At any rate, it would have have been legitimate to expect this report and its findings to disappear down a deep, dark hole, but the government has responded with surprising alacrity, as AP reports:
Turkmenistan’s president has ordered the country’s maximum prison sentence cut to 15 years and called for improving prison conditions, state media reported Tuesday.
The measures come as doubts grow about the authoritarian government’s commitment to democratic reforms.
President Gurbanguli Berdymukhamedov told a meeting of security officials Monday that the maximum sentence will be reduced from 25 years and fines will replace prison time for certain crimes, state newspaper Neutral Turkmenistan reported.
Berdymukhamedov instructed the interior minister to study bringing prison conditions up to international standards, the paper said.
Where the authorities fall short, however, is on the issue of oversight. All Berdymukhamedov seems willing to commit to is to allow unspecified civic groups to monitor the state of jails.
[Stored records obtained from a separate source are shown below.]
Organism: Homo sapiens
Source: DSigDB
Evidence: PubChem bioassay activity

Targets (1):
- EHMT2 (euchromatic histone lysine methyltransferase 2): Potency 7.5193 uM

Compound: triprolidine
# ML1 THYROID

Organism: Homo sapiens
Source: Enrichr library Cancer Cell Line Encyclopedia
Set type: genes highly expressed in a cancer cell line relative to other lines
Resource: https://portals.broadinstitute.org/ccle/home

Genes (110):
TMEM169, DGKI, TMEM130, COL14A1, CALCB, KLHDC8A, CFHR2, NETO1, PCSK1, ISLR, FOXE1, MXRA5, FNDC1, LOC100505573, F2RL2, KRT86, SLC5A3, PENK, IL1R1, CFI, XKR4, SLC8A1, CYP17A1, TSPAN18, SEMA3E,
CLDN16, LIX1, PPP1R1C, EPB41L5, GRIN2A, TSHR, FAM13C, ARL9, TG, LOC100131691, HSPA12A, KCNE4, PDK4, NKX2-1, SFTA3, PAX8, KLRA1P, CLIC2, THBS3, TRIM55, CARMN, ZNF436, FRZB, KRT27, KCNJ16,
SULF1, PPARGC1A, SLCO1C1, SST, PYGM, MYOCD, NR3C2, LOC284751, MGC16703, NRK, PARD6B, CCDC85A, DAPL1, PRDM16, ITGB3, SERTM1, HTN3, TREM1, PKNOX1, NPW, LINC00102, SNCG, PORCN, ULBP3, EFCAB13,
PDE3A, OASL, PDE1A, TMEM100, STATH, RDH10, SGIP1, SEMA6D, IDO1, SLIT3, ZCCHC12, RASD2, PDIA3, INSC, C16orf89, DIO1, GGT5, ST6GALNAC3, DMRT3, PKD1L1-AS1, NYAP2, IGFBP5, SHE, FZD1, CA13,
CRLF1, ABCA8, CNTN6, PDE4D, LY6S-AS1, TPO, MRC2, IPO13, MXRA8, OTOS
PHLDA2, OPTN, HAUS1, FZD4, RASD1, PARL, CCDC77, GALNT15, ZDHHC18, LIMS4, LIMS3, LIMS1, HNRNPA0, NEIL1, FDFT1, RASSF1, ADA, RAB6C, TADA3, TIMP4, MYOM3, FAM228A, LOC113230, USPL1, ANP32A,
MSTO1, KDM2A, RIT1, DGKA, ATP13A1, HTT, REP15, HDC, MISO1, NOMO2, ASPA, TSLIG3C, TMEM44, ZP1, TBR1, RUFY4, EPB41L4B, TMEM204, RAP1GAP2, SLC22A23, TMED4, TMED9, OTUD6A, ADAM9, RPN1,
H2BC18, JCAD, TOMM70, CEP70, TPRKB, UNC93B1, GNAI2, SON, NDUFB11, CWF19L2, RETSAT, NUSAP1, ACBD3, GRIN2C, PANK4, HOXC11, CIROZ, TBX18, TMEM39B, GGA1, ALPL, OTUD4, ENC1, ZNF514, CRYGN,
NUP93, RASD2, HINT3, TMEM38A, MIF4GD, HOOK3, HTR1D, RNF214, ZRANB3, ATXN2, LGALS9, SVIP, SLC9D1, CLPSL2, KLHL31, SFT2D2, TMEM18, F3, SLC11A1, PRPF40A, FRMD4B, PARP2, ACYP1, OSM, TM7SF3,
TRIM40, SPAG5, MAGEB17, AKAP9, PLEKHA1, BCL7B, LPIN1, FAM222A, GATA6, TRIM38, UBL4B, EFNB2, NR1D2, ZNF667, PPA2, RSF1, SKIC8, POU2F1, NBEA, ZNF687, VWA3A, CFAP53, RPLP2, GLRB, PLD5,
HEPACAM2, PHGDH, XKR4, RWDD4, USP49, GK5, SRSF7, TRMU, UBE2U, STOML1, MRPS18C, SDC2, LBH, C1QTNF2, RPL30, AFG3L2, HIPK1, BIRC8, SMYD3, CLPX, GEMIN8, OTUD3, TTC31, MORN5, C10orf95,
IGBP1, NLRX1, KIF17, SHLD1, LONP1, PIR, RNF32, NPS, NMNAT2, ZCCHC24, PRKAR2A, CIT, POGK, ANO3, SYAP1, MECR, ZNF546, IBA57-DT, GUCY1B1, RASGRP4, PTHLH, ZC3H4, COL11A1, NFKBIL1, TOB2,
LIMA1, CCDC167, ARL14, CWF19L1, SMC5, MROH2A, ZC3H12D, ELMOD2, NOMO1, TAS2R42, SNU13, USP32, C9orf40, GRPEL1, BIK, TET1, NBAS, OIT3, PLD2, ICA1L, CPSF4L, RNF187, NCK2, GFM1, PSMD13,
SEMA3C, DCLRE1A, MRPL16, TCHP, KCNJ4, TTC8, RBM18, ZSCAN23, ZFAND6, NPHS1, PDHA1, BTG1, TAC1, POLR3F, FAM199X, TMCC1, FUCA2, EGR3, PNMA8B, HNRNPC, TPRG1, FAM180A, TREM2, KDM1B, CSAD,
ZDHHC11B, ZDHHC11, ATAD2B, RRAD, GGN, BNIP1, FLJ40288, HPN, SLAMF6, C22orf15, SPMIP7, MPZL1, FAM163A, CALR, GFRAL, ZNF462, ZNF277, TPH2, MRM3, NOTCH1, CEP44, GLT8D1, AKAP13, TGFB1I1, CGAS,
FAM89A, GMPR, UQCC6, PEX13, DRAM2, MMS19, PCED1A, DPM1, GRK2, WDR77, ESD, MAP3K4, GSPT2, RPLP0, PSENEN, CLTA, EXOC3L1, NLRC4, SECISBP2L, MED26, RTP2, NSMCE4A, MICAL1, ANKRD12, LRRC15,
SETD9, SNX4, UFC1, ZBTB21, NEURL1B, CPT2, RFX3, ABCG4, MTCL2, RNF5, PCYOX1, KTI12, CLHC1, MCF2L, POLR3C, ZNF688, CXCL12, MMP15, MRPL4, TINAG, MRPS15, SIGLEC9, SCLY, PDHX, DTYMK,
FOXN1, ATF3, ENGASE, SURF1, NAA25, ASPNAT, GARRE1, CARD14, PPP2CA, SLC38A10, SYK, RGL2, PIPOX, CCDC90B, NELL2, PLA2G6, AADAT, PYCR1, TOR1B, NOG, ZIK1, AGBL4, DHRS12, ZNF581, RPL11,
AGL, TENM3, CLASP1, SP110, RRH, ZFP57, MRPL23, CEP192, BFSP1, SERPINF1, ADAMTS5, SHROOM2, AOC1, ZNF34, TM2D2, CRACR2B, MTBP, DIAPH1, GORAB, TXN, MPL, LARP4, LCOR, CCDC42, CAMK2G,
IGF2R, ORAI3, FAM217A, PSMF1, DEPDC1, HFE, SMARCAL1, FAM231A, PRAM1, FAM231C, LMO7, BAD, IPO7, SLC16A7, TMX1, PLRG1, GPR62, DNAJB9, MBIP, C8orf33, PRDX5, SOBP, SFMBT1, SLC67A2, SLTM,
GUK1, TAF1A, MIA3, SPMIP3, FRMD6, COL25A1, VSTM5, ARHGEF25, WDR3, RASSF9, TXN2, KCNN3, INTS10, SLC35F5, RGPD5, RGPD3, RGPD4, PXK, FADD, NACC2, WWP2, LINC01600, ANKRD6, IGF1R, TRNAU1AP,
FAM53A, LMF2, SIRT1, IGSF9B, HSD17B8, REV1, DEPDC4, APOOL, ELOVL5, YBX3, SUOX, MTX1, NMRK1, HACL1, PDE4D, KDM7A, POLR1F, KAT6A, TRIAP1, LRRC74B, ADAM23, NME7, EXD2, PTCD2, TYW1,
HCFC2, ZNF324B, DYRK1A, TXNRD1, GPRIN1, REXO1L1P, MCL1, ANK3, CCDC110, ALDH18A1, ZNF350, SLC35A2, DENND1B, CYB5D2, FKBP2, FTH1, FTMT, PRSS53, NDUFA7, NADSYN1, CNTF, SPMIP10, KCNRG, ARID3A, SLC9C2,
KLHL29, SENP8, CEP170B, GMNC, OGT, PKP3, PCDH17, CDH18, CNTRL, TRIML2, NOA1, TAOK3, IL5RA, LOC102724825, SCAF11, SEC63, PPM1H, PTK2B, ANKRD7, DNAH10, TMEM108, TM9SF4, EIF3G, ZNF549, MRPS24,
SLC10A7, DDX10, LAMP5, CHM, SF3B2, USP53, PPP1CA, KIAA0319L, CIMAP3, RNF220, PYGO2, TOR1AIP1, IGSF11, SH3RF2, KIAA1328, IFT80, EIF4A3, RANBP2, FZD8, GJA1, CDC42SE1, ATPAF1, PABIR3, FAXC, CLMN,
INTU, TXNDC8, PEX16, MX2, PRRX2, PAPOLG, SLC30A6, PEA15, SMCO2, HCFC1R1, CTAGE8, LIG1, SFXN2, PRKRIP1, IL24, GID8, MMADHC, ILRUN, PEX19, TPH1, CD86, ARFGAP1, SMCHD1, NAV1, SCAPER,
CSRP1, CSRP2, GJA10, RGS3, SUPV3L1, STK17B, SKA3, KLHL7, CTAGE15, YJU2B, ATP1A1, STX5, WDR90, NT5C3A, KRT9, LGALS8, MMEL1, NANP, SNAPC4, CSTF1, RAD9A, CEP55, MAGT1, TUSC3, MBLAC2,
NDFIP2, ASPHD1, CCDC15, PHLDB2, OGFOD2, CDC25B, LIPK, CCDC180, SH3BP4, SYTL2, DCUN1D2, DISP3, LRRC7, CRACD, NIT1, CDKL4, ADD2, PEX26, PGAM5, MAN1A2, TMED2, MAD2L1, CHAMP1, MRS2, EIF5A,
PCNA, SHH, LPCAT4, TP53I11, FBXL20, PGAP3, ARID1A, NUP62CL, SOCS4, SCYL2, SRFBP1, DENND4B, RFX5, MYT1, RBBP6, CACHD1, VAMP5, SUSD3, PRDX3, ELOA, PLAC9, IPMK, KIF18A, ARID4B, DNAL4,
SPINK6, POLR1B, LOC101929829, CPSF3, TBP, GPR19, ECE2, KCTD6, GALNT7, FAM186A, PSMB1, ACADVL, DPP8, SMC6, ZBTB17, PMVK, OR4X2, KYNU, TSPAN13, FBXO27, C2orf15, DMRT2, CAPN10, WDR64, CITED2,
SH3YL1, VRK2, SNX7, STK39, AGGF1, SIGIRR, CNDP2, BAK1, C15orf32, SYS1, RHBDL2, TTI1, KLHDC10, C11orf52, MRPL44, ZNF358, GRK3, CAMK4, PTGS1, PI4K2B, ZBTB37, LENEP, TECR, NFATC2, GOT1L1,
MSX2, CD244, DCAF5, CADM1, F5, AIFM1, ACSL6, ETV4, MAZ, SURF2, TMEM71, PUS3, NT5DC4, FHIP1A, FAM81A, C19orf18, TMEM138, NRK, FAM107B, NME3, KIF2A, LSR, MIGA1, STRIP2, SWT1,
MAFB, LOC102723702, TOMM6, TMEM192, PPME1, JADE3, SLC30A7, SETD7, GLT8D2, VPS35, VSIG2, LOC101060835, ELL3, CISH, P4HB, RELB, GPC5, NMT2, TMPPE, FAM219A, MARCHF8, TET2, DISC1, BUD13, CTAGE6,
PMC7672319-mmc2.xlsx-Stemness MSigDB62sel gmx-KORKOLA YOLK SAC TUMOR UP
Homo sapiens, Enrichr library Rummagene signatures

Study: PMC7672319
Set type: gene sets mined from supplementary tables of open-access papers
Resource: https://rummagene.com/

Labelled up (23):
- CCND2 (cyclin D2)
- CLSTN3 (calsyntenin 3)
- DDX11 (DEAD/H-box helicase 11)
- DDX11L8 (DEAD/H-box helicase 11 like 8 (pseudogene))
- DDX12P (DEAD/H-box helicase 12, pseudogene)
- DDX47 (DEAD-box helicase 47)
- DERA (deoxyribose-phosphate aldolase)
- GAPDH (glyceraldehyde-3-phosphate dehydrogenase)
- KLHL42 (kelch like family member 42)
- LDHB (lactate dehydrogenase B)
- LPCAT3 (lysophosphatidylcholine acyltransferase 3)
- LRP6 (LDL receptor related protein 6)
- MAGOHB (mago homolog B, exon junction complex subunit)
- PHB2 (prohibitin 2)
- PTMS (parathymosin)
- PTPN6 (protein tyrosine phosphatase non-receptor type 6)
- RECQL (RecQ like helicase)
- SINHCAF (SIN3-HDAC complex associated factor)
- SLC2A14 (solute carrier family 2 member 14)
- SLC2A3 (solute carrier family 2 member 3)
- TEAD4 (TEA domain transcription factor 4)
- TPI1 (triosephosphate isomerase 1)
- YARS2 (tyrosyl-tRNA synthetase 2)
# Moderate persistent asthma

Organism: Homo sapiens
Source: DisGeNET, all sources
Class: Disease or Syndrome

Score below 0.1, mostly text-mined (7):
ALOX5, IL1B, IL4R, IL6, MMP9, SLC6A4, STIN2-VNTR

UMLS: C1960047
GO term: class I DNA-(apurinic or apyrimidinic site) endonuclease activity
Species: Xenopus laevis
Database: Gene Ontology annotations
Description: Catalysis of the cleavage of an AP site 3' of the baseless site by a beta-lyase mechanism, leaving an unsaturated aldehyde, termed a 3'-(4-hydroxy-5-phospho-2-pentenal) residue, and a 5'-phosphate.
Identifier: GO:0140078
Synonyms: AP site-DNA 5'-phosphomonoester-lyase activity; class I DNA-(apurinic or apyrimidinic site) lyase activity; DNA-(apurinic or apyrimidinic site) 5'-phosphomonoester-lyase activity; DNA-(apurinic or apyrimidinic site) lyase activity
Parent terms: is a DNA-(apurinic or apyrimidinic site) endonuclease activity; is a carbon-oxygen lyase activity
Aspect: molecular function
Evidence codes: IEA electronic annotation

Genes annotated directly: enables, IEA (8):
- rps3.L (ribosomal protein S3 L homeolog)
- neil3.L (nei-like DNA glycosylase 3 L homeolog)
- xrcc5.L (X-ray repair complementing defective repair in Chinese hamster cells 5 L homeolog)
- rps3.S (ribosomal protein S3 S homeolog)
- neil2.L (nei-like DNA glycosylase 2 L homeolog)
- alkbh1.L (alkB homolog 1, histone H2A dioxygenase L homeolog)
- ogg1.L (8-oxoguanine DNA glycosylase L homeolog)
- polb.S (polymerase (DNA directed), beta S homeolog)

But given how craven and toothless those groups tend to be in Turkmenistan, there is no reason to believe that will come to anything.
Regardless of how this works out – and on the face of it, this announcement is unequivocably good news – the very fact that the government seems to have been stung into action by the report of an exiled activist group is a startling development.
Who knows that Berdymukhamedov hasn’t been surfing the net?